Review: Antibiotics have no effect on diarrhea and increase bacteriologic relapse in salmonella intestinal infection
ACP J Club. 1999 Jan-Feb;130:15. doi:10.7326/ACPJC-1999-130-1-015
Sirinavin S, Garner P. Antibiotics in salmonella gut infections. Cochrane Review, latest version 12 May 1998. In: The Cochrane Library. Oxford: Update Software.
What are the effects of antibiotics in salmonella intestinal infection?
Studies were identified by using MEDLINE (1980 to 1997) with the search terms diarrhea and salmonella, The Cochrane Library, BIDS Science Citation Index, African Index Medicus, LILACS, and bibliographies of identified articles and by contacting experts.
Studies of oral antibiotics in symptomatic or asymptomatic patients who had stool cultures positive for salmonella were selected if they had outcomes of duration of illness, diarrhea, or fever; presence of diarrhea or fever; extraintestinal tract infections; or persistence of salmonella on stool culture. Exclusion criteria were infections with Salmonellae typhi, S. paratyphi, S. schottmulleri, and S. hirschfeldii.
Trial design, patient characteristics, interventions, and outcomes.
13 randomized and 2 pseudorandomized controlled trials that included 855 patients (43% infants and children, 93% with symptomatic salmonella infection) studied norfloxacin, cotrimoxazole, ampicillin, ciprofloxacin, neomycin, chloramphenicol, amoxicillin, and fleroxacin. Studies varied in duration of treatment (1 to 14 d) and follow-up (5 d to 6 mo). Antibiotics had no effect on presence of diarrhea (3 studies); clinical failure at the end of therapy (6 studies) (Table); or duration of illness (4 studies), diarrhea (4 studies), or fever (2 studies). Although patients who were receiving antibiotics had fewer salmonella-positive cultures after 2 to 7 days, more patients who were receiving antibiotics than those who were receiving placebo had positive cultures after 3 weeks. Meta-analysis showed that patients who received antibiotic treatment had an increased risk for bacteriologic relapse after 1 to 3 negative cultures (8 studies) (Table) and for adverse effects (10 studies, P < 0.05).

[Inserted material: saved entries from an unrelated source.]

Organism: Mus musculus
Source: Enrichr library RNAseq Automatic GEO Signatures Mouse
Set type: genes differentially expressed between conditions of a GEO RNA-seq study

Up-regulated or higher (250):
1700006A11Rik, 1700024B05Rik, 1700102P08Rik, 4930579G24Rik, 4933406P04Rik, 4933412E24Rik, 4933414I15Rik, Acvr1b, Adprh, Agbl2, Ago4, Ankrd10, Anp32b, Apba1, Api5, Aplp2, Arfgap2, Arhgap20, Arid2, Arl6ip1, Atxn7l3b, Baz1a, BC049730, Bcl7b, Brd8dc,
Bub3, Calm2, Casc3, Ccar2, Ccdc77, Ccp110, Cdc42ep3, Cdc42ep4, Cdca8, Cdk2, Cdkl4, Cdkn2d, Celsr2, Cep85, Cers3, Chst1, Cks2, Cnnm4, Coprs, Cry1, Crybg3, Cul4a, Cyp11a1, Cyp17a1, D030056L22Rik,
Dcph1, Ddx19b, Ddx39a, Dhx9, Diablo, Dnaaf10, Dnaaf4, Dnah7a, Dnah7c, Dnmt1, Dock7, Dut, Echdc1, Eif2b1, Elf2, Eloa, Emsy, Epn2, Exd2, Fam174b, Fam181a, Fam221a, Fancg, Fbn2, Fbxo3,
Fbxo43, Fbxo9, Fignl1, Fktn, Flcn, G3bp1, Glipr1l2, Gm18609, Gm5878, Gm5930, Gmcl1, Gmnn, Gopc, Gtf2e1, Gtf3c1, Gtf3c4, H2bc21, Hepacam2, Hnrnpa0, Hnrnpl, Hnrnpm, Hyou1, Icmt, Id4, Ift20,
Ift70a1, Ift80, Ikzf5, Ilf3, Insl3, Kat7, Kctd7, Khdrbs1, Kif24, Kif4-ps, Kmt2d, Kpnb1, L3mbtl2, Lbr, Lcn2, Lef1, Lin52, Lpxn, Lrrc61, Lypd11, Lyrm9, Macroh2a1, Marf1, Mark2, Mdc1,
Mesd, Mgll, Mib2, Mlc1, Mlh3, Mllt10, Mphosph8, Mrgbp, Mrpl45, Myef2, Naa40, Natd1, Nck1, Nelfa, Nfrkb, Nr2c2, Pbk, Pcbp1, Pcgf6, Pdcd7, Pde10a, Pfn1, Phf2, Phf21a, Piwil1,
Pld6, Plekha5, Pnma8a, Pomc, Pou5f2, Pou6f1, Ppp5c, Prc1, Prmt5, Prok2, Prpf8, Prss43, Psma8, Pspc1, Ptgds, Ptpa, Rab11b, Rassf1, Rbbp4, Rgp1, Rnf144b, Rnf166, Rnf6, Rnls, Rps27a,
Rsph1, Sae1, Sav1, Sdf2l1, Sdr39u1, Sesn3, Skap2, Slc2a3, Smarcd1, Smg9, Snx27, Spats2, Spdye4b, Speer1a, Speer1j, Speer1n, Sprtn, Srrm1, Ssna1, Stambp, Stambp-ps1, Stau1, Stmn1, Stom, Susd5,
Syvn1, Tacc1, Taf2, Taok2, Tcam1, Tchp, Tdrd1, Tdrd12, Tdrd5, Tesmin, Tfdp1, Tgfa, Them6, Thrap3, Tkfc, Tmed4, Tmem106c, Tmem18, Tmem181a, Tmem234, Tmem80, Tnpo2, Tnpo3, Tomm34, Topors,
Ttc5, Ttc8, Tuba3a, Tuba3b, Tyk2, Ube2t, Ube2v1, Ube4a, Ufl1, Upf1, Uqcrc2, Urb1, Vamp3, Vamp4, Vamp5, Zfhx3, Zfp212, Zfp318, Zfp346, Zfp638, Zfp956, Zkscan7, Zmynd10, Sp2, Zup1

Down-regulated or lower (250):
1700001F09Rik 1700001K19Rik 1700001O22Rik 1700009N14Rik 1700011L22Rik 1700012A03Rik 1700013G24Rik 1700016H13Rik 1700022A21Rik 1700029H14Rik 1700031M16Rik 1700034E13Rik 1700034J05Rik 2610318N02Rik 2810408A11Rik 4921539E11Rik 4930503B20Rik 4933411K16Rik 5031439G07Rik Ace Acsbg2 Acsl1 Acte1 Actg2 Actl7a
Actrt2 Adam1a Adam20 Adam24 Adam4 Adam6a Agpat2 Aif1 Akap1 Akap19 Akap3 Akap4 Allc Ankef1 Arhgef2 Asb17 Atl3 Atp1a4 Atp1b3 Atxn3 Azin2 BB014433 Bbx BC048671 BC100451
Bcl2l14 Bpifa3 Ca2 Cabs1 Cabyr Capza3 Carhsp1 Cast Cby2 Ccdc70 Ccdc91 Cdc14a Cdc14b Cdrt4 Cdv3 Cep85l Chl1 Clip4 Clmn Clpb Cpeb3 Csnk1g2 Cul4b D7Ertd443e Dbil5
Dcun1d1 Ddi1 Dgkh Dlgap4 Dnaja4 Dnajb8 Dnajc5b Dynll2 Dynlt5 Eef1d Epb41l2 Epb41l3 Fam110a Fam217a Fam220a Fam81b Fhl5 Fndc8 Fscb Fscn3 Fundc2b Galntl5 Gapdhs Garin1a Garin1b
Garin2 Glul Gpd2 Gpi1 Grip1 Gsg1 Gstt4 H1f7 H1f9 H2AFB1 Habp4 Herpud2 Hipk4 Hk1 Hspa1l Iqcf3 Irgc Izumo3 Kcnu1 Kif17 Klf4 Klhl10 Knstrn Lipe Lrp2bp
Lrrc18 Lrrc37a Lrrc57 Lrrc74a Lrrc8b Luzp1 Mex3d Mfap3l Mical3 Misfa Mlf1 Ms4a5 NAT6 Nbr1 Nt5c1b Oaz3 Odf1 Osgin1 Otub2 Otud4 Oxct2a Oxct2b Pacs2 Pde1a Pdzd8
Pdzk1 Pgk2 Phlpp1 Phospho1 Pkm Plcz1 Plekhh2 Pp2d1 Ppm1a Ppp2r2b Ppp4r1 Ppt1 Prkar2a Prkcd Prm1 Prm2 Proca1 Prss58 Pwwp2b Tns1 Rab3il1 Rbm4b Retreg1 Rgsl1 Rmnd1
Rnf133 Rnf138 Samd4 Skp2 Slc16a7 Slc30a4 Slfnl1 Smap1 Smcp Sorbs3 Sort1 Spaca1 Spag6 Spata18 Spata19 Spata20 Spata21 Spata3 Spata31 Spata31f3 Spata32 Spata6 Spata6l Spata7 Spem1
Spem2 Spmap2 Spmip4 Spmip6 Spmip8 Sppl2c Spz1 Sqor St6galnac2 St8sia3 Stard10 Stat4 Tasor2 Tbc1d21 Tent5c Tfam Tlcd4 Tle3 Tln2 Tmc5 Tmc7 Tmco2 Tmco5a Tmem131l Tmem225
Tmem53 Tnp1 Tnp2 Tppp2 Trim36 Tssk1 Tssk3 Tssk6 Ttll10 Ttll7 Tuba4a Txndc2 Ubl3 Ubl4b Ubqln3 Ubqlnl Vars1 Vash2 Vasp Vsig1 Wdr64 Zan Zfand6 Zfp474 Znrf4

Gene list: H3K27 Acetylation Late Spermatogenesis GSE107398 1
Study: GSE107398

In patients with salmonella intestinal infection, antibiotics do not reduce clinical failure or duration of diarrhea, illness, or fever. They do increase risk for bacteriologic relapse and adverse effects.
Source of funding: Department for International Development, U.K.; European Commission (Development Directorate XII), Belgium.
For correspondence: Professor S. Sirinavin, Department of Pediatrics, Faculty of Medicine Ramathibodi Hospital, Mahidol University, Rama 6 Road, Bangkok 10400, Thailand. FAX 662-246-2123.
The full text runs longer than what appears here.